- **WHAT THE TASK REQUIRES**
Each record below should be repeated precisely as written.

[Items from a dataset]
Organism: Mucilaginibacter corticis. Proteins placed by automatic annotation (unreviewed entries).

Sub-pathway: GMP from XMP (L-Gln route)
Step 1 of 1: GMP synthase (glutamine-hydrolyzing) (EC 6.3.5.2). Genes: guaA (FO440_11760, A0A556MKJ3)
  XMP + L-glutamine + ATP + H2O = GMP + L-glutamate + AMP + diphosphate + 2 H(+) [RHEA:11680]

Pathway: GMP biosynthesis (purine metabolism) in Mucilaginibacter corticis.
GMP biosynthesis in Legionella tucsonensis

Class: Purine metabolism. Proteins placed by automatic annotation (unreviewed entries).

Sub-pathway: GMP from XMP (L-Gln route)
Step 1 of 1: GMP synthase (glutamine-hydrolyzing) (EC 6.3.5.2). Genes: guaA (Ltuc_1310, A0A0W0ZWI3)
  XMP + L-glutamine + ATP + H2O = GMP + L-glutamate + AMP + diphosphate + 2 H(+) [RHEA:11680]
Organism: Sphingomonas yantingensis. Proteins placed by automatic annotation (unreviewed entries).

Sub-pathway: GMP from XMP (L-Gln route)
Step 1 of 1: GMP synthase (glutamine-hydrolyzing) (EC 6.3.5.2). Genes: guaA (FHR19_000754, A0A7W9ANF1)
  XMP + L-glutamine + ATP + H2O = GMP + L-glutamate + AMP + diphosphate + 2 H(+) [RHEA:11680]

Pathway: GMP biosynthesis (purine metabolism) in Sphingomonas yantingensis.
GMP biosynthesis in Mycolicibacterium llatzerense

Class: Purine metabolism. Proteins placed by automatic annotation (unreviewed entries).

Sub-pathway: GMP from XMP (L-Gln route)
Step 1 of 1: GMP synthase (glutamine-hydrolyzing) (EC 6.3.5.2). Genes: guaA (TL10_14230, A0A0D1J3U7)
  XMP + L-glutamine + ATP + H2O = GMP + L-glutamate + AMP + diphosphate + 2 H(+) [RHEA:11680]
Organism: Prunus avium

Inferred computationally, by protein orthology, from the curated rice pathway; names of forms and residue numbers follow that pathway's proteins.

Steps, following the curated links (steps without a link are placed after those that make their inputs):

1. dihydroneopterin aldolase
Inputs: dihydroneopterin
Outputs: glycolaldehyde + 6-hydroxymethyl-dihydropterin
Location: cytosol
Catalyst: Pav_sc0000440.1_g280.1.mk, dihydroneopterin aldolase activity (EC 4.1.2.25)
Where:
  dihydroneopterin = 7,8-dihydroneopterin
Leads to: step 2

2. 2-amino-4-hydroxy-6-hydroxymethyldihydropteridine pyrophosphokinase
Inputs: 6-hydroxymethyl-dihydropterin + ATP
Outputs: 2-amino-4-hydroxy-6-hydroxymethyl-7,8-dihydropteridine diphosphate + AMP
Location: cytosol
Catalyst: LOC110764830, 2-amino-4-hydroxy-6-hydroxymethyldihydropteridine diphosphokinase activity (EC 2.7.6.3)
Where:
  2-amino-4-hydroxy-6-hydroxymethyl-7,8-dihydropteridine diphosphate = (2-amino-4-hydroxy-7,8-dihydropteridin-6-yl)methyl trihydrogen diphosphate
Leads to: step 3

3. Dihydropteroate synthase
Inputs: ABENZ + 2-amino-4-hydroxy-6-hydroxymethyl-7,8-dihydropteridine diphosphate
Outputs: 7,8-dihydropteroate + PPi
Location: cytosol
Catalyst: dihydropteroate synthase, dihydropteroate synthase activity (EC 2.5.1.15)
Where:
  ABENZ = 4-aminobenzoic acid
  7,8-dihydropteroate = 7,8-dihydropteroic acid
  dihydropteroate synthase = any of LOC110764830, Pav_sc0001181.1_g630.1.mk

4. dihydrofolate reductase
Inputs: DHF + NADPH + H+
Outputs: NADP+ + THF
Location: cytosol
Catalyst: Pav_sc0001518.1_g040.1.mk, dihydrofolate reductase activity (EC 1.5.1.3)
Where:
  DHF = dihydrofolate(2-)
  THF = (6S)-5,6,7,8-tetrahydrofolate(2-)
Leads to: step 6, step 5
Leads on, in another pathway, to: Glycine hydroxymethyltransferase; Glycine hydroxymethyltransferase II

5. tetrahydrofolate synthase
Inputs: ATP + L-Glu + THF
Outputs: ADP + Pi + THF-L-glutamate
Location: cytosol
Catalyst: tetrahydrofolate synthase, tetrahydrofolylpolyglutamate synthase activity (EC 6.3.2.17)
Where:
  L-Glu = L-glutamate(1-)
  THF-L-glutamate = 5,6,7,8-tetrahydrofolyl-L-glutamic acid
  tetrahydrofolate synthase = any of DFB, Pav_sc0000886.1_g080.1.mk

6. folylpolyglutamate synthetase
Inputs: ATP + a tetrahydrofolate polyglutamate + L-Glu
Outputs: ADP + Pi + a tetrahydrofolate polyglutamate
Location: cytosol
Catalyst: tetrahydrofolate synthase, tetrahydrofolylpolyglutamate synthase activity (EC 6.3.2.17)
Follows, from another pathway: Glycine hydroxymethyltransferase

7. an N10-formyl-tetrahydrofolate+ADP+phosphate->a tetrahydrofolate polyglutamate+ATP+formate
Inputs: an N10-formyl-tetrahydrofolate + ADP + Pi
Outputs: a tetrahydrofolate polyglutamate + ATP + HCOOH
Location: cytosol
Catalyst: Pav_sc0000909.1_g250.1.mk
Where:
  HCOOH = formate

Members (7): DFB, LOC110764830, Pav_sc0000440.1_g280.1.mk, Pav_sc0000886.1_g080.1.mk, Pav_sc0000909.1_g250.1.mk, Pav_sc0001181.1_g630.1.mk, Pav_sc0001518.1_g040.1.mk

Name of the pathway: Tetrahydrofolate biosynthesis II
Plant Reactome R-PAV-1119523; GO: tetrahydrofolate biosynthetic process (GO:0046654)

Part of: Cofactor biosyntheses
Novobiocin biosynthesis - Brachybacterium faecium
KEGG pathway bfa00401
Organism: Brachybacterium faecium (Prokaryotes > Bacteria > Actinomycetota > Brachybacterium)
Class: Metabolism > Biosynthesis of other secondary metabolites

[Reactions]
* L-Tyrosine <=> 3-(4-Hydroxyphenyl)pyruvate. L-Tyrosine + 2-Oxoglutarate <=> 3-(4-Hydroxyphenyl)pyruvate + L-Glutamate (R00734, EC 2.6.1.1, 2.6.1.9). Catalysed by aspartate aminotransferase: Bfae_24020; histidinol-phosphate aminotransferase: Bfae_25490, Bfae_22000.
* Prephenate => 3-(4-Hydroxyphenyl)pyruvate. Prephenate + NAD+ <=> 3-(4-Hydroxyphenyl)pyruvate + CO2 + NADH + H+ (R01728, EC 1.3.1.12). Catalysed by prephenate dehydrogenase: Bfae_15320.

- **SOLUTION TO THIS TASK**
Organism: Mucilaginibacter corticis. Proteins placed by automatic annotation (unreviewed entries).

Sub-pathway: GMP from XMP (L-Gln route)
Step 1 of 1: GMP synthase (glutamine-hydrolyzing) (EC 6.3.5.2). Genes: guaA (FO440_11760, A0A556MKJ3)
  XMP + L-glutamine + ATP + H2O = GMP + L-glutamate + AMP + diphosphate + 2 H(+) [RHEA:11680]

Pathway: GMP biosynthesis (purine metabolism) in Mucilaginibacter corticis.
GMP biosynthesis in Legionella tucsonensis

Class: Purine metabolism. Proteins placed by automatic annotation (unreviewed entries).

Sub-pathway: GMP from XMP (L-Gln route)
Step 1 of 1: GMP synthase (glutamine-hydrolyzing) (EC 6.3.5.2). Genes: guaA (Ltuc_1310, A0A0W0ZWI3)
  XMP + L-glutamine + ATP + H2O = GMP + L-glutamate + AMP + diphosphate + 2 H(+) [RHEA:11680]
Organism: Sphingomonas yantingensis. Proteins placed by automatic annotation (unreviewed entries).

Sub-pathway: GMP from XMP (L-Gln route)
Step 1 of 1: GMP synthase (glutamine-hydrolyzing) (EC 6.3.5.2). Genes: guaA (FHR19_000754, A0A7W9ANF1)
  XMP + L-glutamine + ATP + H2O = GMP + L-glutamate + AMP + diphosphate + 2 H(+) [RHEA:11680]

Pathway: GMP biosynthesis (purine metabolism) in Sphingomonas yantingensis.
GMP biosynthesis in Mycolicibacterium llatzerense

Class: Purine metabolism. Proteins placed by automatic annotation (unreviewed entries).

Sub-pathway: GMP from XMP (L-Gln route)
Step 1 of 1: GMP synthase (glutamine-hydrolyzing) (EC 6.3.5.2). Genes: guaA (TL10_14230, A0A0D1J3U7)
  XMP + L-glutamine + ATP + H2O = GMP + L-glutamate + AMP + diphosphate + 2 H(+) [RHEA:11680]
Organism: Prunus avium

Inferred computationally, by protein orthology, from the curated rice pathway; names of forms and residue numbers follow that pathway's proteins.

Steps, following the curated links (steps without a link are placed after those that make their inputs):

1. dihydroneopterin aldolase
Inputs: dihydroneopterin
Outputs: glycolaldehyde + 6-hydroxymethyl-dihydropterin
Location: cytosol
Catalyst: Pav_sc0000440.1_g280.1.mk, dihydroneopterin aldolase activity (EC 4.1.2.25)
Where:
  dihydroneopterin = 7,8-dihydroneopterin
Leads to: step 2

2. 2-amino-4-hydroxy-6-hydroxymethyldihydropteridine pyrophosphokinase
Inputs: 6-hydroxymethyl-dihydropterin + ATP
Outputs: 2-amino-4-hydroxy-6-hydroxymethyl-7,8-dihydropteridine diphosphate + AMP
Location: cytosol
Catalyst: LOC110764830, 2-amino-4-hydroxy-6-hydroxymethyldihydropteridine diphosphokinase activity (EC 2.7.6.3)
Where:
  2-amino-4-hydroxy-6-hydroxymethyl-7,8-dihydropteridine diphosphate = (2-amino-4-hydroxy-7,8-dihydropteridin-6-yl)methyl trihydrogen diphosphate
Leads to: step 3

3. Dihydropteroate synthase
Inputs: ABENZ + 2-amino-4-hydroxy-6-hydroxymethyl-7,8-dihydropteridine diphosphate
Outputs: 7,8-dihydropteroate + PPi
Location: cytosol
Catalyst: dihydropteroate synthase, dihydropteroate synthase activity (EC 2.5.1.15)
Where:
  ABENZ = 4-aminobenzoic acid
  7,8-dihydropteroate = 7,8-dihydropteroic acid
  dihydropteroate synthase = any of LOC110764830, Pav_sc0001181.1_g630.1.mk

4. dihydrofolate reductase
Inputs: DHF + NADPH + H+
Outputs: NADP+ + THF
Location: cytosol
Catalyst: Pav_sc0001518.1_g040.1.mk, dihydrofolate reductase activity (EC 1.5.1.3)
Where:
  DHF = dihydrofolate(2-)
  THF = (6S)-5,6,7,8-tetrahydrofolate(2-)
Leads to: step 6, step 5
Leads on, in another pathway, to: Glycine hydroxymethyltransferase; Glycine hydroxymethyltransferase II

5. tetrahydrofolate synthase
Inputs: ATP + L-Glu + THF
Outputs: ADP + Pi + THF-L-glutamate
Location: cytosol
Catalyst: tetrahydrofolate synthase, tetrahydrofolylpolyglutamate synthase activity (EC 6.3.2.17)
Where:
  L-Glu = L-glutamate(1-)
  THF-L-glutamate = 5,6,7,8-tetrahydrofolyl-L-glutamic acid
  tetrahydrofolate synthase = any of DFB, Pav_sc0000886.1_g080.1.mk

6. folylpolyglutamate synthetase
Inputs: ATP + a tetrahydrofolate polyglutamate + L-Glu
Outputs: ADP + Pi + a tetrahydrofolate polyglutamate
Location: cytosol
Catalyst: tetrahydrofolate synthase, tetrahydrofolylpolyglutamate synthase activity (EC 6.3.2.17)
Follows, from another pathway: Glycine hydroxymethyltransferase

7. an N10-formyl-tetrahydrofolate+ADP+phosphate->a tetrahydrofolate polyglutamate+ATP+formate
Inputs: an N10-formyl-tetrahydrofolate + ADP + Pi
Outputs: a tetrahydrofolate polyglutamate + ATP + HCOOH
Location: cytosol
Catalyst: Pav_sc0000909.1_g250.1.mk
Where:
  HCOOH = formate

Members (7): DFB, LOC110764830, Pav_sc0000440.1_g280.1.mk, Pav_sc0000886.1_g080.1.mk, Pav_sc0000909.1_g250.1.mk, Pav_sc0001181.1_g630.1.mk, Pav_sc0001518.1_g040.1.mk

Name of the pathway: Tetrahydrofolate biosynthesis II
Plant Reactome R-PAV-1119523; GO: tetrahydrofolate biosynthetic process (GO:0046654)

Part of: Cofactor biosyntheses
Novobiocin biosynthesis - Brachybacterium faecium
KEGG pathway bfa00401
Organism: Brachybacterium faecium (Prokaryotes > Bacteria > Actinomycetota > Brachybacterium)
Class: Metabolism > Biosynthesis of other secondary metabolites

[Reactions]
* L-Tyrosine <=> 3-(4-Hydroxyphenyl)pyruvate. L-Tyrosine + 2-Oxoglutarate <=> 3-(4-Hydroxyphenyl)pyruvate + L-Glutamate (R00734, EC 2.6.1.1, 2.6.1.9). Catalysed by aspartate aminotransferase: Bfae_24020; histidinol-phosphate aminotransferase: Bfae_25490, Bfae_22000.
* Prephenate => 3-(4-Hydroxyphenyl)pyruvate. Prephenate + NAD+ <=> 3-(4-Hydroxyphenyl)pyruvate + CO2 + NADH + H+ (R01728, EC 1.3.1.12). Catalysed by prephenate dehydrogenase: Bfae_15320.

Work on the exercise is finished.